Michael White, the company’s managing director, said on Monday that while the demand for testing within the mining sector has seen a downturn, other industries have made up for the decrease.

“There's a big call for [staff drug testing], partly because of rising methamphetamine use in the community,” he told the Herald.

White added that community concerns over the rising use of the drug had led to more employers implementing workplace drug testing procedures, which were now commonplace as a part of pre-employment processes.

According to White, when Frontline undertook workplace drug testing programs, it generally found that between 12 and 15% of employees tested positive for a variety of drugs.

While he did not disclose any specifics, White told the Herald that on one occasion Frontline had collected swab samples from the boardroom of a company and was “shocked” to find traces of a range of substances.

Andrew Liebie, national marketing director of Safe Work Laboratories – which began in Perth and is preparing to open an office in Sydney next year – said that he was noticing a gradual shift towards drug use within more “grey-collar” and “white-collar” industries, with the market for workplace drug testing growing at 15 to 20%.

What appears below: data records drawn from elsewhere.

Peptide metabolism in Staphylococcus aureus M0562
Subsystem of AGORA2 Staphylococcus aureus M0562, a genome-scale metabolic model of Staphylococcus aureus M0562, version 2.01. It holds 18 reactions and 3 genes.

reaction | equation | compartment | EC | gene rule | PMID
ALAASP1c: Hydrolysis of L-alanyl-L-aspartate | L-alanyl-L-aspartate + H2O ⇌ L-alanine + L-aspartate | cytosol | 3.4.11.23 | UII_RS13215 or UII_RS08325 or UII_RS11215 | -
ALAGLN1c: Hydrolysis of L-alanyl-L-glutamine | L-alanyl-L-glutamine + H2O ⇌ L-alanine + L-glutamine | cytosol | 3.4.11.23 | UII_RS13215 or UII_RS08325 or UII_RS11215 | -
ALAGLU1c: Hydrolysis of L-alanyl-L-glutamate | L-alanyl-L-glutamate + H2O ⇌ L-alanine + L-glutamate | cytosol | 3.4.11.23 | UII_RS13215 or UII_RS08325 or UII_RS11215 | -
ALAGLY1c: Hydrolysis of L-alanylglycine | L-alanylglycine + H2O ⇌ L-alanine + Glycine | cytosol | 3.4.11.23 | UII_RS13215 or UII_RS08325 or UII_RS11215 | -
ALAHIS1c: Hydrolysis of L-alanyl-L-histidine | L-alanyl-L-histidine + H2O ⇌ L-alanine + L-histidine | cytosol | 3.4.11.23 | UII_RS13215 or UII_RS08325 or UII_RS11215 | -
ALALEU1c: Hydrolysis of L-alanyl-L-leucine | L-alanyl-L-leucine + H2O ⇌ L-alanine + L-leucine | cytosol | 3.4.11.23 | UII_RS13215 or UII_RS08325 or UII_RS11215 | -
ALATHR1c: Hydrolysis of L-alanyl-L-threonine | L-alanyl-L-threonine + H2O ⇌ L-alanine + L-threonine | cytosol | 3.4.11.23 | UII_RS13215 or UII_RS08325 or UII_RS11215 | -
METALA1c: Hydrolysis of L-methionyl-L-alanine | H2O + L-methionyl-L-alanine ⇌ L-alanine + L-methionine | cytosol | 3.4.11.23 | UII_RS13215 or UII_RS08325 or UII_RS11215 | -
GLYMET1c: Hydrolysis of Glycyl-L-methionine | Glycyl-L-methionine + H2O ⇌ Glycine + L-methionine | cytosol | 3.4.11.23 | UII_RS13215 or UII_RS08325 or UII_RS11215 | -
GLYASN1c: Hydrolysis of Glycyl-L-asparagine | Glycyl-L-asparagine + H2O ⇌ L-asparagine + Glycine | cytosol | 3.4.11.23 | UII_RS13215 or UII_RS08325 or UII_RS11215 | -
GLYASP1c: Hydrolysis of Glycyl-L-aspartate | Glycyl-L-aspartate + H2O ⇌ L-aspartate + Glycine | cytosol | 3.4.11.23 | UII_RS13215 or UII_RS08325 or UII_RS11215 | -
GLYGLN1c: Hydrolysis of Glycyl-L-glutamine | Glycyl-L-glutamine + H2O ⇌ L-glutamine + Glycine | cytosol | 3.4.11.23 | UII_RS13215 or UII_RS08325 or UII_RS11215 | -
GLYGLU1c: Hydrolysis of Glycyl-L-glutamate | Glycyl-L-glutamate + H2O ⇌ L-glutamate + Glycine | cytosol | 3.4.11.23 | UII_RS13215 or UII_RS08325 or UII_RS11215 | -
GLYLEUHYDROc: Hydrolysis of Glycylleucine | Glycylleucine + H2O ⇌ Glycine + L-leucine | cytosol | 3.4.11.2 | UII_RS13215 or UII_RS08325 or UII_RS11215 | -
GLYPHEHYc: Hydrolysis of Glycylphenylalanine | Glycylphenylalanine + H2O ⇌ Glycine + L-phenylalanine | cytosol | 3.4.11.2 | UII_RS13215 or UII_RS08325 or UII_RS11215 | -
GLYPROPRO1c: Hydrolysis of Prolylglycine | Glycylproline + H2O ⇌ Glycine + L-proline | cytosol | 3.4.13.18 | UII_RS13215 or UII_RS08325 or UII_RS11215 | -
GLYTYR1c: Hydrolysis of Glycyl-L-tyrosine | Glycyl-L-tyrosine + H2O ⇌ Glycine + L-tyrosine | cytosol | 3.4.11.23 | UII_RS13215 or UII_RS08325 or UII_RS11215 | -
AMPTASEGC: Gly-Cys aminopeptidase | Gly-Cys + H2O → L-cysteine + Glycine | cytosol | - | UII_RS13215 or UII_RS08325 or UII_RS11215 | -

He told reporters that in spite of this, Australia still had a long way to go before catching up with the US, where an estimated 70% of the working population had to partake in drug testing.

In the 1980s, the US percentage sat at just 10%, but has increased steadily since then due to legislative changes as well as changes to corporate attitudes.

Today, US financial services and stockbroking firms conduct “pre-promotion” tests, while Walmart is reported to conduct drug screening for all employees.

Liebie estimated that around 15% of Australian employees were now subject to workplace drug testing, compared to 5% a decade ago.